# Boolean Algebra (Matrix?)

I am new to Boolean Algebra and I'd just like to know: Is it possible to encode boolean logic into a matrix such that successive powers of that matrix perform logical computations?

For example, given $$A$$ and $$A \Rightarrow B$$, we can deduce $$B$$. Is it possible to have a matrix such that the information $$A$$ and $$A \Rightarrow B$$ are already present, then upon squaring this matrix it also shows that $$B$$ is true, and further powers do not change the information?

I suspect this is impossible, as posed above, but may be possible with some matrix operations other than powers or some structure other than a matrix, i.e. a tensor. If it is possible, how is this done?

• Yes, it is possible. – tomi May 21 at 11:10
• @tomi do you know how this is done? – Ben Crossley May 21 at 11:15
• Not really!
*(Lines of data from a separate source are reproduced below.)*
Targets with a motif in a conserved element (506):
LOC103827520, LOC103827555, LOC103827597, LOC103827630, LOC103827665, LOC103827782, LOC103827806, LOC103827834, LOC103827964, LOC103828088, LOC103828106, LOC103828453, LOC103828582, LOC103828594, LOC103828800, LOC103829041, LOC103829050, LOC103829053, LOC103829347, LOC103829409, LOC103829423, LOC103829480, LOC103829512, LOC103829519, LOC103829526,
LOC103829527, LOC103829536, LOC103829559, LOC103829593, LOC103829651, LOC103829705, LOC103829709, LOC103829720, LOC103829758, LOC103830033, LOC103830140, LOC103830340, LOC103830362, LOC103830385, LOC103830492, LOC103830564, LOC103830987, LOC103831003, LOC103831141, LOC103831311, LOC103831330, LOC103831331, LOC103831337, LOC103831447, LOC103831543,
LOC103831578, LOC103831592, LOC103831631, LOC103831829, LOC103832025, LOC103832072, LOC103832101, LOC103832161, LOC103832216, LOC103832314, LOC103832546, LOC103832579, LOC103832639, LOC103832680, LOC103834049, LOC103834051, LOC103834053, LOC103834188, LOC103834253, LOC103834271, LOC103834711, LOC103834773, LOC103835022, LOC103835165, LOC103835192,
LOC103835378, LOC103835386, LOC103835621, LOC103835677, LOC103835760, LOC103835827, LOC103835866, LOC103835872, LOC103836033, LOC103836096, LOC103836097, LOC103836421, LOC103836560, LOC103836604, LOC103836797, LOC103836837, LOC103836872, LOC103836902, LOC103836949, LOC103836951, LOC103836976, LOC103837046, LOC103837116, LOC103837166, LOC103837172,
LOC103837198, LOC103837276, LOC103837299, LOC103837395, LOC103837396, LOC103837558, LOC103837600, LOC103837684, LOC103837686, LOC103837881, LOC103838016, LOC103838211, LOC103838427, LOC103838614, LOC103838715, LOC103838971, LOC103839004, LOC103839029, LOC103839156, LOC103839226, LOC103839232, LOC103839362, LOC103839445, LOC103839484, LOC103839543,
LOC103839776, LOC103840128, LOC103840142, LOC103840170, LOC103840171, LOC103840487, LOC103840718, LOC103840721, LOC103840967, LOC103841017, LOC103841019, LOC103841232, LOC103841241, LOC103841262, LOC103841305, LOC103841413, LOC103841537, LOC103841592, LOC103841596, LOC103841706, LOC103841739, LOC103841744, LOC103841794, LOC103841891, LOC103841893,
LOC103841913, LOC103841968, LOC103842039, LOC103842082, LOC103842120, LOC103842151, LOC103842237, LOC103842259, LOC103842296, LOC103842430, LOC103842453, LOC103842465, LOC103842503, LOC103842669, LOC103842825, LOC103842858, LOC103842957, LOC103842991, LOC103843015, LOC103843019, LOC103843020, LOC103843109, LOC103843168, LOC103843224, LOC103843314,
LOC103843323, LOC103843406, LOC103843424, LOC103843464, LOC103843514, LOC103843674, LOC103843675, LOC103843723, LOC103843744, LOC103843866, LOC103843985, LOC103844089, LOC103844090, LOC103844223, LOC103844447, LOC103844493, LOC103844529, LOC103844616, LOC103844623, LOC103844653, LOC103844673, LOC103844736, LOC103845058, LOC103845093, LOC103845095,
LOC103845100, LOC103845104, LOC103845183, LOC103845461, LOC103845474, LOC103845560, LOC103845694, LOC103845768, LOC103846070, LOC103846147, LOC103846305, LOC103846355, LOC103846359, LOC103846396, LOC103846425, LOC103846435, LOC103846561, LOC103846627, LOC103846697, LOC103846721, LOC103846737, LOC103846768, LOC103846790, LOC103846849, LOC103846943,
LOC103846948, LOC103847069, LOC103847070, LOC103847072, LOC103847189, LOC103847333, LOC103847465, LOC103847578, LOC103847683, LOC103847691, LOC103847698, LOC103847913, LOC103848557, LOC103848725, LOC103848836, LOC103848869, LOC103848924, LOC103848948, LOC103848961, LOC103849118, LOC103849638, LOC103849740, LOC103849760, LOC103849860, LOC103850005,
LOC103850030, LOC103850273, LOC103850279, LOC103850339, LOC103850484, LOC103850602, LOC103850864, LOC103850874, LOC103850898, LOC103850961, LOC103850993, LOC103851055, LOC103851098, LOC103851226, LOC103851300, LOC103851505, LOC103851840, LOC103851896, LOC103851900, LOC103851944, LOC103852120, LOC103852398, LOC103852546, LOC103852580, LOC103852636,
LOC103852995, LOC103853072, LOC103853143, LOC103853341, LOC103853452, LOC103853505, LOC103853830, LOC103854013, LOC103854252, LOC103854746, LOC103855123, LOC103855124, LOC103855350, LOC103855431, LOC103855435, LOC103855477, LOC103855586, LOC103855687, LOC103855753, LOC103855755, LOC103855759, LOC103855880, LOC103855882, LOC103855884, LOC103855923,
LOC103855982, LOC103855997, LOC103856099, LOC103856270, LOC103856349, LOC103856714, LOC103856740, LOC103856894, LOC103856918, LOC103856961, LOC103857088, LOC103857200, LOC103857365, LOC103857518, LOC103857572, LOC103857671, LOC103857742, LOC103857884, LOC103857934, LOC103858056, LOC103858395, LOC103858505, LOC103858598, LOC103858617, LOC103858684,
LOC103858829, LOC103858881, LOC103858884, LOC103858899, LOC103858933, LOC103858968, LOC103859148, LOC103859149, LOC103859196, LOC103859291, LOC103859319, LOC103859581, LOC103859586, LOC103859882, LOC103860298, LOC103860664, LOC103860681, LOC103860732, LOC103860779, LOC103860782, LOC103860893, LOC103860962, LOC103860968, LOC103861000, LOC103861001,
LOC103861043, LOC103861135, LOC103861191, LOC103861353, LOC103861617, LOC103861846, LOC103861927, LOC103862099, LOC103862278, LOC103862341, LOC103862344, LOC103862350, LOC103862360, LOC103862496, LOC103862747, LOC103862788, LOC103862789, LOC103862966, LOC103862979, LOC103863107, LOC103863108, LOC103863119, LOC103863382, LOC103863555, LOC103863708,
LOC103863746, LOC103863782, LOC103863822, LOC103863870, LOC103864026, LOC103864185, LOC103864290, LOC103864291, LOC103864292, LOC103864471, LOC103864494, LOC103865264, LOC103865306, LOC103865319, LOC103865427, LOC103865496, LOC103865647, LOC103865709, LOC103865722, LOC103865723, LOC103865897, LOC103866047, LOC103866048, LOC103866202, LOC103866230,
LOC103866231, LOC103866378, LOC103866380, LOC103866411, LOC103866448, LOC103866477, LOC103866481, LOC103866673, LOC103866695, LOC103866775, LOC103866844, LOC103866930, LOC103866931, LOC103866952, LOC103867038, LOC103867039, LOC103867089, LOC103867092, LOC103867094, LOC103867540, LOC103867569, LOC103867904, LOC103868025, LOC103868027, LOC103868192,
LOC103868194, LOC103868363, LOC103868729, LOC103868806, LOC103869049, LOC103869382, LOC103869425, LOC103869445, LOC103869460, LOC103869578, LOC103869579, LOC103869710, LOC103869745, LOC103869908, LOC103869922, LOC103869940, LOC103869941, LOC103870005, LOC103870010, LOC103870077, LOC103870190, LOC103870321, LOC103870475, LOC103870506, LOC103870722,
LOC103871125, LOC103871170, LOC103871288, LOC103871351, LOC103871884, LOC103871895, LOC103871896, LOC103871924, LOC103871929, LOC103871949, LOC103872077, LOC103872080, LOC103872082, LOC103872410, LOC103872429, LOC103872470, LOC103872633, LOC103872759, LOC103872760, LOC103872767, LOC103873010, LOC103873125, LOC103873257, LOC103873429, LOC103873477,
LOC103873522, LOC103873639, LOC103873801, LOC103873844, LOC103873999, LOC103874121, LOC103874200, LOC103874406, LOC103874409, LOC103874412, LOC103874526, LOC103874584, LOC103874623, LOC103874674, LOC103874798, LOC103874818, LOC103874973, LOC103874974, LOC103874994, LOC103875021, LOC103875352, MIR164A, TRNAD-GUC, TRNAF-GAA, TRNAG-GCC,
TRNAH-GUG, TRNAL-UAG, TRNAP-UGG, TRNAQ-UUG, TRNAS-CGA, TRNAV-GAC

I think it could be done using a 27 state Markov chain process. – tomi May 21 at 11:18

## 1 Answer

I think it could be done using a 27 state Markov chain process.

I propose using 27 states to represent our knowledge at any given time about the following three: $$A$$, $$B$$, $$A \implies B$$.

$$[QQQ]$$ means that we do not know whether any of the three are true or false.

$$[QTF]$$ means that we do not know whether $$A$$ is true or false, we know that B is true and we know that $$A \implies B$$ is false.

The states are therefore: $$[QQQ]$$,$$[QQT]$$,$$[QQF]$$,$$[QTQ]$$,$$[QTT]$$,$$[QTF]$$,$$[QFQ]$$,$$[QFT]$$,$$[QFF]$$,$$[TQQ]$$,$$[TQT]$$,$$[TQF]$$,$$[TTQ]$$,$$[TTT]$$,$$[TTF]$$,$$[TFQ]$$,$$[TFT]$$,$$[TFF]$$,$$[FQQ]$$,$$[FQT]$$,$$[FQF]$$,$$[FTQ]$$,$$[FTT]$$,$$[FTF]$$,$$[FFQ]$$,$$[FFT]$$,$$[FFF]$$.

It would be possible to create a transition matrix showing the conclusion that can be drawn from the state you are in at the moment.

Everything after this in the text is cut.